9/16~9/18 第5戦:シカゴ(米国)リチャードハーベストファームズ

10/7~10/9 第6戦:バンコク(タイ)ストーンヒル

10/14~10/16 第7戦:ジッダ(サウジアラビア)ロイヤルグリーンズゴルフ&カントリークラブ

10/27~10/30 第8戦【プレーオフ】:マイアミ(米国)トランプナショナルドラルゴルフクラブ

第7戦終了後のビッグボーナスとプレイオフ

第7戦が終了した段階で、個人成績TOP3の選手には追加のビッグボーナスが用意されている。
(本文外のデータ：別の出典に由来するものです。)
19. (3R)-3-Hydroxybutanoyl-[acyl-carrier-protein] hydro-lyase (rxn05334_c0), EC 2.3.1.85, 2.3.1.86
   (R)-3-Hydroxyoctanoyl-[acyl-carrier protein] => H2O + (2E)-Octenoyl-[acp]  (cytosol)
   Genes: NZ_DS499514_1_3
   KEGG R04537; MetaNetX MNXR94888

20. Octanoyl-[acyl-carrier protein]:malonyl-CoA C-acyltransferase(decarboxylating, oxoacyl- and enoyl-reducing) (rxn05325_c0), EC 1.3.1.9
   H+ + NADH + (2E)-Octenoyl-[acp] => NAD + Octanoyl-ACP  (cytosol)
   Genes: NZ_DS499514_1_3 or NZ_DS499546_1_42
   KEGG R04958; MetaNetX MNXR109249

21. Octanoyl-[acyl-carrier protein]:malonyl-[acyl-carrier-protein] C-acyltransferase (decarboxylating) (rxn05343_c0), EC 2.3.1.179, 2.3.1.41
   H+ + Octanoyl-ACP + Malonyl-acyl-carrierprotein- => CO2 + 3-oxodecanoyl-acp + ACP  (cytosol)
   Genes: NZ_DS499514_1_3 or NZ_DS499546_1_41 or NZ_DS499546_1_44
   KEGG R04960; MetaNetX MNXR109251

22. (3R)-3-Hydroxydecanoyl-[acyl-carrier-protein]:NADP+ oxidoreductase (rxn05338_c0), EC 2.3.1.85, 2.3.1.86
   H+ + NADPH + 3-oxodecanoyl-acp => NADP + (R)-3-Hydroxydecanoyl-[acyl-carrier protein]  (cytosol)
   Genes: NZ_DS499514_1_3 or NZ_DS499546_1_43
   KEGG R04534; MetaNetX MNXR94941

23. (3R)-3-Hydroxybutanoyl-[acyl-carrier-protein] hydro-lyase (rxn05333_c0), EC 2.3.1.85, 2.3.1.86
   (R)-3-Hydroxydecanoyl-[acyl-carrier protein] <=> H2O + (2E)-Decenoyl-[acp]  (cytosol)
   Genes: NZ_DS499514_1_3
   KEGG R04535; MetaNetX MNXR94876

24. Decanoyl-[acyl-carrier protein]:malonyl-CoA C-acyltransferase(decarboxylating, oxoacyl- and enoyl-reducing) (rxn05327_c0), EC 1.3.1.9
   H+ + NADH + (2E)-Decenoyl-[acp] => NAD + Decanoyl-ACP  (cytosol)
   Genes: NZ_DS499514_1_3 or NZ_DS499546_1_42
   KEGG R04961; MetaNetX MNXR109252

25. Decanoyl-[acyl-carrier protein]:malonyl-[acyl-carrier-protein] C-acyltransferase (decarboxylating) (rxn05348_c0), EC 2.3.1.179, 2.3.1.41
   H+ + Decanoyl-ACP + Malonyl-acyl-carrierprotein- => CO2 + 3-oxododecanoyl-acp + ACP  (cytosol)
   Genes: NZ_DS499514_1_3 or NZ_DS499546_1_41 or NZ_DS499546_1_44
   KEGG R04963; MetaNetX MNXR109254

26. (3R)-3-Hydroxydodecanoyl-[acyl-carrier-protein]:NADP+ oxidoreductase (rxn05340_c0), EC 2.3.1.85, 2.3.1.86
   NADP + D-3-Hydroxydodecanoyl-[acp] <=> H+ + NADPH + 3-oxododecanoyl-acp  (cytosol)
   Genes: NZ_DS499514_1_3 or NZ_DS499546_1_43
   KEGG R04964; MetaNetX MNXR94942

27. (3R)-3-Hydroxypalmitoyl-[acyl-carrier-protein] hydro-lyase (rxn05335_c0), EC 2.3.1.85, 2.3.1.86
   HMA <=> H2O + (2E)-Tetradecenoyl-[acp]  (cytosol)
   Genes: NZ_DS499514_1_3
   KEGG R04568; MetaNetX MNXR94879

28. Tetradecanoyl-[acyl-carrier protein]:malonyl-CoA C-acyltransferase(decarboxylating, oxoacyl- and enoyl-reducing) (rxn05323_c0), EC 1.3.1.9
   H+ + NADH + (2E)-Tetradecenoyl-[acp] => NAD + Myristoyl-ACP  (cytosol)
   Genes: NZ_DS499514_1_3 or NZ_DS499546_1_42
   KEGG R04966; MetaNetX MNXR109255

29. Tetradecanoyl-[acyl-carrier protein]:malonyl-[acyl-carrier-protein] C-acyltransferase (decarboxylating) (rxn05344_c0), EC 2.3.1.179, 2.3.1.41
   H+ + Myristoyl-ACP + Malonyl-acyl-carrierprotein- => CO2 + 3-oxohexadecanoyl-acp + ACP  (cytosol)
   Genes: NZ_DS499514_1_3 or NZ_DS499546_1_41 or NZ_DS499546_1_44
   KEGG R04968; MetaNetX MNXR109257

30. (3R)-3-Hydroxypalmitoyl-[acyl-carrier-protein]:NADP+ oxidoreductase (rxn05336_c0), EC 2.3.1.85, 2.3.1.86
   NADP + R-3-hydroxypalmitoyl-acyl-carrierprotein- <=> H+ + NADPH + 3-oxohexadecanoyl-acp  (cytosol)
   Genes: NZ_DS499514_1_3 or NZ_DS499546_1_43
   KEGG R04543; MetaNetX MNXR94946

31. (3R)-3-Hydroxybutanoyl-[acyl-carrier protein]:NADP+ oxidoreductase (rxn05339_c0), EC 2.3.1.85, 2.3.1.86
   NADP + (R)-3-Hydroxybutanoyl-[acyl-carrier protein] <=> H+ + NADPH + Acetoacetyl-ACP  (cytosol)
   Genes: NZ_DS499514_1_3 or NZ_DS499546_1_43
   KEGG R04533; MetaNetX MNXR94951

32. Acyl-[acyl-carrier-protein]:malonyl-[acyl-carrier-protein] C-acyltransferase (decarboxylating) (rxn05347_c0), EC 2.3.1.179, 2.3.1.41
   H+ + Malonyl-acyl-carrierprotein- + Acetyl-ACP => CO2 + Acetoacetyl-ACP + ACP  (cytosol)
   Genes: NZ_DS499514_1_3 or NZ_DS499546_1_41 or NZ_DS499546_1_44
   KEGG R04355; MetaNetX MNXR100912

33. 4-methyl-3-oxo-hexanoyl-ACP:NADP+ oxidoreductase (rxn05360_c0), EC 1.1.1.100
   H+ + NADPH + 4-methyl-3-oxo-hexanoyl-ACP <=> NADP + 4-methyl-3-hydroxy-hexanoyl-ACP  (cytosol)
   Genes: NZ_DS499546_1_43

34. 6-methyl-3-oxo-octanoyl-ACP:NADP+ oxidoreductase (rxn05364_c0), EC 1.1.1.100
   H+ + NADPH + 6-methyl-3-oxo-octanoyl-ACP <=> NADP + 6-methyl-3-hydroxy-octanoyl-ACP  (cytosol)
   Genes: NZ_DS499546_1_43

35. 8-methyl-3-oxo-decanoyl-ACP:NADP+ oxidoreductase (rxn05368_c0), EC 1.1.1.100
   H+ + NADPH + 8-methyl-3-oxo-decanoyl-ACP <=> NADP + 8-methyl-3-hydroxy-decanoyl-ACP  (cytosol)
   Genes: NZ_DS499546_1_43

36. 10-methyl-3-oxo-dodecanoyl-ACP:NADP+ oxidoreductase (rxn05372_c0), EC 1.1.1.100
   H+ + NADPH + 10-methyl-3-oxo-dodecanoyl-ACP <=> NADP + 10-methyl-3-hydroxy-dodecanoyl-ACP  (cytosol)
   Genes: NZ_DS499546_1_43

37. 12-methyl-3-oxo-tetra-decanoyl-ACP:NADP+ oxidoreductase (rxn05376_c0), EC 1.1.1.100
   H+ + NADPH + 12-methyl-3-oxo-tetra-decanoyl-ACP <=> NADP + 12-methyl-3-hydroxy-tetra-decanoyl-ACP  (cytosol)
   Genes: NZ_DS499546_1_43

38. 14-methyl-3-oxo-hexa-decanoyl-ACP:NADP+ oxidoreductase (rxn05380_c0), EC 1.1.1.100
   H+ + NADPH + 14-methyl-3-oxo-hexa-decanoyl-ACP <=> NADP + 14-methyl-3-hydroxy-hexa-decanoyl-ACP  (cytosol)
   Genes: NZ_DS499546_1_43

39. 5-methyl-3-oxo-hexanoyl-ACP:NADP+ oxidoreductase (rxn05385_c0), EC 1.1.1.100
   H+ + NADPH + 5-methyl-3-oxo-hexanoyl-ACP <=> NADP + 5-methyl-3-hydroxy-hexanoyl-ACP  (cytosol)
   Genes: NZ_DS499546_1_43

40. 7-methyl-3-oxo-octanoyl-ACP:NADP+ oxidoreductase (rxn05389_c0), EC 1.1.1.100
   H+ + NADPH + 7-methyl-3-oxo-octanoyl-ACP <=> NADP + 7-methyl-3-hydroxy-octanoyl-ACP  (cytosol)
   Genes: NZ_DS499546_1_43

41. 9-methyl-3-oxo-decanoyl-ACP:NADP+ oxidoreductase (rxn05393_c0), EC 1.1.1.100
   H+ + NADPH + 9-methyl-3-oxo-decanoyl-ACP <=> NADP + 9-methyl-3-hydroxy-decanoyl-ACP  (cytosol)
   Genes: NZ_DS499546_1_43

42. 11-methyl-3-oxo-dodecanoyl-ACP:NADP+ oxidoreductase (rxn05397_c0), EC 1.1.1.100
   H+ + NADPH + 11-methyl-3-oxo-dodecanoyl-ACP <=> NADP + 11-methyl-3-hydroxy-dodecanoyl-ACP  (cytosol)
   Genes: NZ_DS499546_1_43

43. 13-methyl-3-oxo-tetra-decanoyl-ACP:NADP+ oxidoreductase (rxn05401_c0), EC 1.1.1.100
   H+ + NADPH + 13-methyl-3-oxo-tetra-decanoyl-ACP <=> NADP + 13-methyl-3-hydroxy-tetra-decanoyl-ACP  (cytosol)
   Genes: NZ_DS499546_1_43

44. 15-methyl-3-oxo-hexa-decanoyl-ACP:NADP+ oxidoreductase (rxn05405_c0), EC 1.1.1.100
   H+ + NADPH + 15-methyl-3-oxo-hexa-decanoyl-ACP <=> NADP + 15-methyl-3-hydroxy-hexa-decanoyl-ACP  (cytosol)
   Genes: NZ_DS499546_1_43

45. 4-methyl-3-oxo-pentanoyl-ACP:NADP+ oxidoreductase (rxn05410_c0), EC 1.1.1.100
   H+ + NADPH + 4-methyl-3-oxo-pentanoyl-ACP <=> NADP + 4-methyl-3-hydroxy-pentanoyl-ACP  (cytosol)
   Genes: NZ_DS499546_1_43

46. 6-methyl-3-oxo-heptanoyl-ACP:NADP+ oxidoreductase (rxn05414_c0), EC 1.1.1.100
   H+ + NADPH + 6-methyl-3-oxo-heptanoyl-ACP <=> NADP + 6-methyl-3-hydroxy-heptanoyl-ACP  (cytosol)
   Genes: NZ_DS499546_1_43

47. 8-methyl-3-oxo-nonanoyl-ACP:NADP+ oxidoreductase (rxn05418_c0), EC 1.1.1.100
   H+ + NADPH + 8-methyl-3-oxo-nonanoyl-ACP <=> NADP + 8-methyl-3-hydroxy-nonanoyl-ACP  (cytosol)
   Genes: NZ_DS499546_1_43

48. 10-methyl-3-oxo-undecanoyl-ACP:NADP+ oxidoreductase (rxn05422_c0), EC 1.1.1.100
   H+ + NADPH + 10-methyl-3-oxo-undecanoyl-ACP <=> NADP + 10-methyl-3-hydroxy-undecanoyl-ACP  (cytosol)
   Genes: NZ_DS499546_1_43

49. 12-methyl-3-oxo-tridecanoyl-ACP:NADP+ oxidoreductase (rxn05426_c0), EC 1.1.1.100
   H+ + NADPH + 12-methyl-3-oxo-tridecanoyl-ACP <=> NADP + 12-methyl-3-hydroxy-tridecanoyl-ACP  (cytosol)
   Genes: NZ_DS499546_1_43

50. 14-methyl-3-oxo-pentadecanoyl-ACP:NADP+ oxidoreductase (rxn05430_c0), EC 1.1.1.100
   H+ + NADPH + 14-methyl-3-oxo-pentadecanoyl-ACP <=> NADP + 14-methyl-3-hydroxy-pentadecanoyl-ACP  (cytosol)
   Genes: NZ_DS499546_1_43

51. 3-Hydroxyoctodecanoyl-ACP:NADP+ oxidoreductase (rxn05461_c0), EC 1.1.1.100
   H+ + NADPH + 3-Oxooctodecanoyl-ACP <=> NADP + 3-Hydroxyoctodecanoyl-ACP  (cytosol)
   Genes: NZ_DS499546_1_43

52. acyl-[acyl-carrier-protein]:NAD+ oxidoreductase (rxn05994_c0), EC 1.3.1.9
   H+ + NADH + trans-2,3-Dehydroacyl-[acyl-carrier protein] => NAD + Acyl-[acyl-carrier protein]  (cytosol)
   Genes: NZ_DS499546_1_42
   KEGG R01403; MetaNetX MNXR106970

53. (3R)-3-Hydroxypalmitoyl-[acyl-carrier protein] hydro-lyase (rxn06698_c0), EC 4.2.1.59
   R-3-hydroxypalmitoyl-acyl-carrierprotein- <=> H2O + 2-Hexadecenoyl-[acyl-carrier protein]  (cytosol)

7戦までの個人1位1800万ドル約25億2,000万円
7戦までの個人2位800万ドル約11億2,000万円
7戦までの個人3位400万ドル約5億6,000万円

また第8戦は「チームプレイオフ」という形で、トーナメント形式のチーム戦が行われることになっている。

ここでも巨額の賞金が用意されている。

最終戦12位のチーム賞金100万ドル1人あたり3,500万円
最終戦11位のチーム賞金120万ドル1人あたり4,200万円
最終戦10位のチーム賞金140万ドル1人あたり4,900万円
最終戦9位のチーム賞金160万ドル1人あたり5,600万円
最終戦8位のチーム賞金180万ドル1人あたり6,300万円
最終戦7位のチーム賞金200万ドル1人あたり7,000万円
最終戦6位のチーム賞金225万ドル1人あたり7,875万円
最終戦5位のチーム賞金250万ドル1人あたり8,750万円
最終戦4位のチーム賞金275万ドル1人あたり9,625万円
最終戦3位のチーム賞金300万ドル1人あたり1億500万円
最終戦2位のチーム賞金800万ドル1人あたり2億8,000万円
最終戦 優勝のチーム賞金1600万ドル1人あたり5億6,000万円

2022年、ゴルフ界はLIVゴルフという黒船によって大きな転換を迎えているのである。